3 Things to Do If You’re Terrified of Your Parent Dying

My deepest fears love to show up right as I’m trying to drift off to sleep—anxious brains are fun like that—and lately, a recurring theme in my after-dark intrusive thoughts is my mom dying. I’ve been straight-up terrified of losing her since I was a little girl (for a bunch of sad, childhood-trauma-related reasons I won’t hit you with here—this topic is dark enough already). But I haven’t been this anxious about it in years, and I know why it’s haunting me again: I’m watching her age.

She’s in her seventies now, and while she’s relatively healthy, active, and sharp (shoutout to my Wordle buddy!), there’s no getting around the fact that her body is getting older, and she’s not going to be around forever. In other words, my formerly irrational fear of suddenly losing her isn’t all that far-fetched. And I know—from talking to other friends with senior parents, listening to mental health podcasts like it’s my job, and using common sense—that my experience isn’t unique.

Parents are typically the first adults we attach to as babies, and who we first rely on for survival, so of course the thought of them dying is going to bring up bone-deep, primal terror for a lot of us. And while an occasional My parent is going to die! freak-out might feel manageable, if that fear is regularly causing you to spiral (or, like me, lose sleep), it’s worth finding ways to manage it.

That’s why I asked Beverly Ibenh, PsyD, a therapist at Thrive Psychology Group who specializes in anxiety and grief, for her best advice on what to do if you’re overcome with anxiety and existential dread at the thought of losing your aging parent(s)—both so you (and I) can feel a bit better now, and in the future.
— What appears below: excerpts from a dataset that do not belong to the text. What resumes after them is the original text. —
Organism: Homo sapiens
Source: DisGeNet, disease

Members (6):
ALDH2, HCAR2, OXT, PTGS1, TPSAB1, VIP

Category: Flushing
ipsdienol biosynthesis

Source: MetaCyc pathway diagram

Identifier: PWY-7410

Processes:
1. IPP + DMAPP <=> geranyl diphosphate + diphosphate
   catalysed by: geranyl diphosphate synthase; geranylpyrophosphate synthase [chloroplast]; GPPS (geranyl pyrophosphate synthase, small subunit, geranyl pyrophosphate synthase, large subunit) (inhibited by pamidronate, alendronate, herbicide 14A, zoledronate, risedronate, minodronate); IspA (needs or is activated by Mg2+) (inhibited by iodoacetamide); geranylgeranyl diphosphate synthase; farnesyl diphosphate synthase; stellata-2,6,19-triene synthase; geranyl diphosphate synthase (GPPS.SSU, GPPS.LSU); geranyl diphosphate synthase / myrcene synthase; ω,E,E-farnesyl diphosphate synthase / dimethylallyltranstransferase; E-farnesyl diphosphate synthase; IdsA (needs or is activated by Mn2+, Mg2+); Erg20; farnesyl pyrophosphate synthase
2. geranyl diphosphate => β-myrcene + diphosphate
   catalysed by: δ-selinene synthase; pinene synthase; 1,8-cineole synthase; 3-carene synthase; myrcene synthase; monoterpene synthase 2; R-linalool synthase; γ-humulene synthase; (4S)-limonene synthase; geranyl diphosphate synthase / myrcene synthase
3. a reduced [NADPH-hemoprotein reductase] + O2 + β-myrcene => (4S)-(+)-ipsdienol + an oxidized [NADPH-hemoprotein reductase] + H2O
   catalysed by: myrcene hydroxylase
4. a reduced [NADPH-hemoprotein reductase] + β-myrcene + O2 => an oxidized [NADPH-hemoprotein reductase] + (4R)-(-)-ipsdienol + H2O
   catalysed by: myrcene hydroxylase
tiplaxtinin
Rattus norvegicus, Comparative Toxicogenomics Database, MeSH C488103

Tiplaxtinin results in increased activity of protein:
- Plat (PMID 23378038)

Effects on cell and tissue processes:
- tiplaxtinin results in increased neuron projection extension, in Neurons, Cells, Cultured (PMID 23378038)
- tiplaxtinin results in increased positive regulation of collateral sprouting, in Neurons, Cells, Cultured (PMID 23378038)
EC 2.1.1.380: 3-amino-4-hydroxybenzoate 4-O-methyltransferase (BRENDA)
MetaCyc pathways: cremeomycin biosynthesis

Protein:
- creN (A0A0K2JL91); Streptomyces cremeus [Waldman 2015]

Natural substrates and products:
- S-adenosyl-L-methionine + 3-amino-2,4-dihydroxybenzoate -> S-adenosyl-L-homocysteine + 3-amino-2-hydroxy-4-methoxybenzoate; Streptomyces cremeus [Waldman 2015]

Function:
- physiological function (enzyme is involved in cremeomycin biosynthesis); Streptomyces cremeus [Waldman 2015]

Cloning:
- expression in Escherichia coli; Streptomyces cremeus [Waldman 2015]

Names used:
- creN; Streptomyces cremeus [Waldman 2015]

References:
[Waldman 2015] Waldman, A.; Pechersky, Y.; Wang, P.; Wang, J.; Balskus, E. The cremeomycin biosynthetic gene cluster encodes a pathway for diazo formation (2015), ChemBioChem, 16, 2172-2175 .
Organism: Pseudomonas aeruginosa PAO1
Location: Cytoplasmic
General function: negative regulation of positive chemotaxis, negative regulation of chemotaxis

Gene Ontology
Process: negative regulation of positive chemotaxis; negative regulation of chemotaxis

Protein: phosphate uptake regulatory protein PhoU (phoU, PA5365)
GNPAT (Dihydroxyacetone phosphate acyltransferase, O15228), Homo sapiens

Lipid metabolism enzyme curated in SwissLipids (SLP:000000148). Curated reactions: 1.

1. hexadecanoyl-CoA + glycerone phosphate => 1-hexadecanoylglycerone 3-phosphate + CoA (RHEA:40716)
- [NOG protein co-treated with Panobinostat co-treated with dorsomorphin co-treated with 4-(5-benzo(1,3)dioxol-5-yl-4-pyridin-2-yl-1H-imidazol-2-yl)benzamide] results in increased expression of STEAP3 mRNA (PMID 27188386)
- [NOG protein co-treated with Panobinostat co-treated with dorsomorphin co-treated with 4-(5-benzo(1,3)dioxol-5-yl-4-pyridin-2-yl-1H-imidazol-2-yl)benzamide] results in increased expression of STMN2 mRNA (PMID 27188386)
- [NOG protein co-treated with Panobinostat co-treated with dorsomorphin co-treated with 4-(5-benzo(1,3)dioxol-5-yl-4-pyridin-2-yl-1H-imidazol-2-yl)benzamide] results in increased expression of STOM mRNA (PMID 27188386)
- [NOG protein co-treated with Panobinostat co-treated with dorsomorphin co-treated with 4-(5-benzo(1,3)dioxol-5-yl-4-pyridin-2-yl-1H-imidazol-2-yl)benzamide] results in increased expression of STRA6 mRNA (PMID 27188386)
- [NOG protein co-treated with Panobinostat co-treated with dorsomorphin co-treated with 4-(5-benzo(1,3)dioxol-5-yl-4-pyridin-2-yl-1H-imidazol-2-yl)benzamide] results in increased expression of STYK1 mRNA (PMID 27188386)
- [NOG protein co-treated with Panobinostat co-treated with dorsomorphin co-treated with 4-(5-benzo(1,3)dioxol-5-yl-4-pyridin-2-yl-1H-imidazol-2-yl)benzamide] results in increased expression of SULT1A1 mRNA (PMID 27188386)
- [NOG protein co-treated with Panobinostat co-treated with dorsomorphin co-treated with 4-(5-benzo(1,3)dioxol-5-yl-4-pyridin-2-yl-1H-imidazol-2-yl)benzamide] results in increased expression of SULT1A2 mRNA (PMID 27188386)
- [NOG protein co-treated with Panobinostat co-treated with dorsomorphin co-treated with 4-(5-benzo(1,3)dioxol-5-yl-4-pyridin-2-yl-1H-imidazol-2-yl)benzamide] results in increased expression of SULT1C2 mRNA (PMID 27188386)
- [NOG protein co-treated with Panobinostat co-treated with dorsomorphin co-treated with 4-(5-benzo(1,3)dioxol-5-yl-4-pyridin-2-yl-1H-imidazol-2-yl)benzamide] results in increased expression of SUSD2 mRNA (PMID 27188386)
- [NOG protein co-treated with Panobinostat co-treated with dorsomorphin co-treated with 4-(5-benzo(1,3)dioxol-5-yl-4-pyridin-2-yl-1H-imidazol-2-yl)benzamide] results in increased expression of SUSD3 mRNA (PMID 27188386)
- [NOG protein co-treated with Panobinostat co-treated with dorsomorphin co-treated with 4-(5-benzo(1,3)dioxol-5-yl-4-pyridin-2-yl-1H-imidazol-2-yl)benzamide] results in increased expression of SV2C mRNA (PMID 27188386)
- [NOG protein co-treated with Panobinostat co-treated with dorsomorphin co-treated with 4-(5-benzo(1,3)dioxol-5-yl-4-pyridin-2-yl-1H-imidazol-2-yl)benzamide] results in increased expression of SYK mRNA (PMID 27188386)
- [NOG protein co-treated with Panobinostat co-treated with dorsomorphin co-treated with 4-(5-benzo(1,3)dioxol-5-yl-4-pyridin-2-yl-1H-imidazol-2-yl)benzamide] results in increased expression of SYNE1 mRNA (PMID 27188386)
- [NOG protein co-treated with Panobinostat co-treated with dorsomorphin co-treated with 4-(5-benzo(1,3)dioxol-5-yl-4-pyridin-2-yl-1H-imidazol-2-yl)benzamide] results in increased expression of SYNE3 mRNA (PMID 27188386)
- [NOG protein co-treated with Panobinostat co-treated with dorsomorphin co-treated with 4-(5-benzo(1,3)dioxol-5-yl-4-pyridin-2-yl-1H-imidazol-2-yl)benzamide] results in increased expression of SYNGR1 mRNA (PMID 27188386)
- [NOG protein co-treated with Panobinostat co-treated with dorsomorphin co-treated with 4-(5-benzo(1,3)dioxol-5-yl-4-pyridin-2-yl-1H-imidazol-2-yl)benzamide] results in increased expression of SYNPR mRNA (PMID 27188386)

Examine your underlying fears—and then fact-check them.

Often, our biggest fears stem from imagining the worst-case scenario instead of the likely one. “Feelings are usually never logical, so make sure to understand where your worries stem from, and then look into how based in reality they are,” Dr. Ibeh says. Yes, your parent(s) will die at some point, as we all will, but your anxiety about that fact likely comes from what you imagine will happen after they pass away, she explains—and fact-checking this fictional future can make it look less bleak.
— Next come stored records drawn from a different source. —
Pathway figure: Overview of Snail signaling pathway that regulates cell migration in prostate cancer cells
Paper: Snail promotes cell migration through PI3K/AKT-dependent Rac1 activation as well as PI3K/AKT-independent pathways during prostate cancer progression. Veronica Henderson, et al. Cell Adh Migr. 2015 Jul-Aug;9(4):255-264. PMC4594564, Figure 7
Text mining of the figure suggests these Homo sapiens genes: MAPK3, SNAI1, AKT3, AKT2, MAPK1, SERPINB5, RAC1, EIF2AK3, AKT1

Caption: Overview of Snail signaling pathway that regulates cell migration in prostate cancer cells. Our data supports a signaling pathway in which Snail promotes cell migration via repression of maspin expression which allows for PI3K/AKT activation and subsequently Rac1 activation. An alternate pathway involves Snail activation of MAPK signaling pathway that leads to increased cell migration independent of Rac1. There may also be a positive feedback loop by which PI3K/AKT and MAPK activity can increase Snail expression.
# PipR - Streptococcaceae

Organism: Streptococcaceae
Source: RegPrecise 3
Regulator type: Transcription factor
Genomes: Streptococcus pyogenes M1 GAS (2 genes); Streptococcus pneumoniae TIGR4 (2 genes); Streptococcus agalactiae 2603V/R (2 genes); Streptococcus mutans UA159 (2 genes); Streptococcus uberis 0140J (2 genes); Lactococcus lactis subsp. cremoris SK11 (1 genes); Lactococcus lactis subsp. lactis Il1403 (2 genes); Streptococcus thermophilus CNRZ1066 (2 genes); Streptococcus mitis B6 (2 genes); Streptococcus sanguinis SK36 (1 genes); Streptococcus suis 05ZYH33 (2 genes); Streptococcus gordonii str. Challis substr. CH1 (2 genes); Streptococcus dysgalactiae subsp. equisimilis GGS_124 (2 genes); Streptococcus equi subsp. zooepidemicus MGCS10565 (2 genes); Streptococcus gallolyticus UCN34 (2 genes)
Most common sites: TTTAGACATAATGTCCAAA, TTTGGACATTATGTCTAAA, TTTAAACATATTGTCTAAA, TTTAGACAATATGTTTAAA, TTTGAACAGTATGTCCATT, AATGGACATACTGTTCAAA

Regulated gene orthologs, most conserved first:
- pip (Phage infection protein): 14 of 15 genomes (SPy2176, SP_2233, SAG2134, SMU.2133c, SUB1815, L103741, str1993, smi_2079, SSA_2343, SSU05_0261, SGO_0091, SDEG_2115, Sez_1916, GALLO_2230)
- pipR (Transcriptional regulator, TetR family): 14 of 15 genomes (SPy2177, SP_2234, SAG2135, SMU.2134, SUB1816, LACR_0956, L103086, str1995, smi_2080, SSU05_0260, SGO_0090, SDEG_2116, Sez_1917, GALLO_2231)

Biological process: Phage infection protein
Regulator family: TetR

If I question the root of my mom-death fear, I can see that it’s not just about the fact that I won’t be able to call, hug, or do crossword puzzles with her, but that, without her on the planet—the only person who accepts me fully, 100% of the time—I won’t be okay. The thing is, I don’t know that, because she’s still here. But I do have plenty of evidence to the contrary: I know that people have been losing their parents and surviving the grief since the beginning of time—and that I’ve gotten through other very dark, seemingly hopeless periods.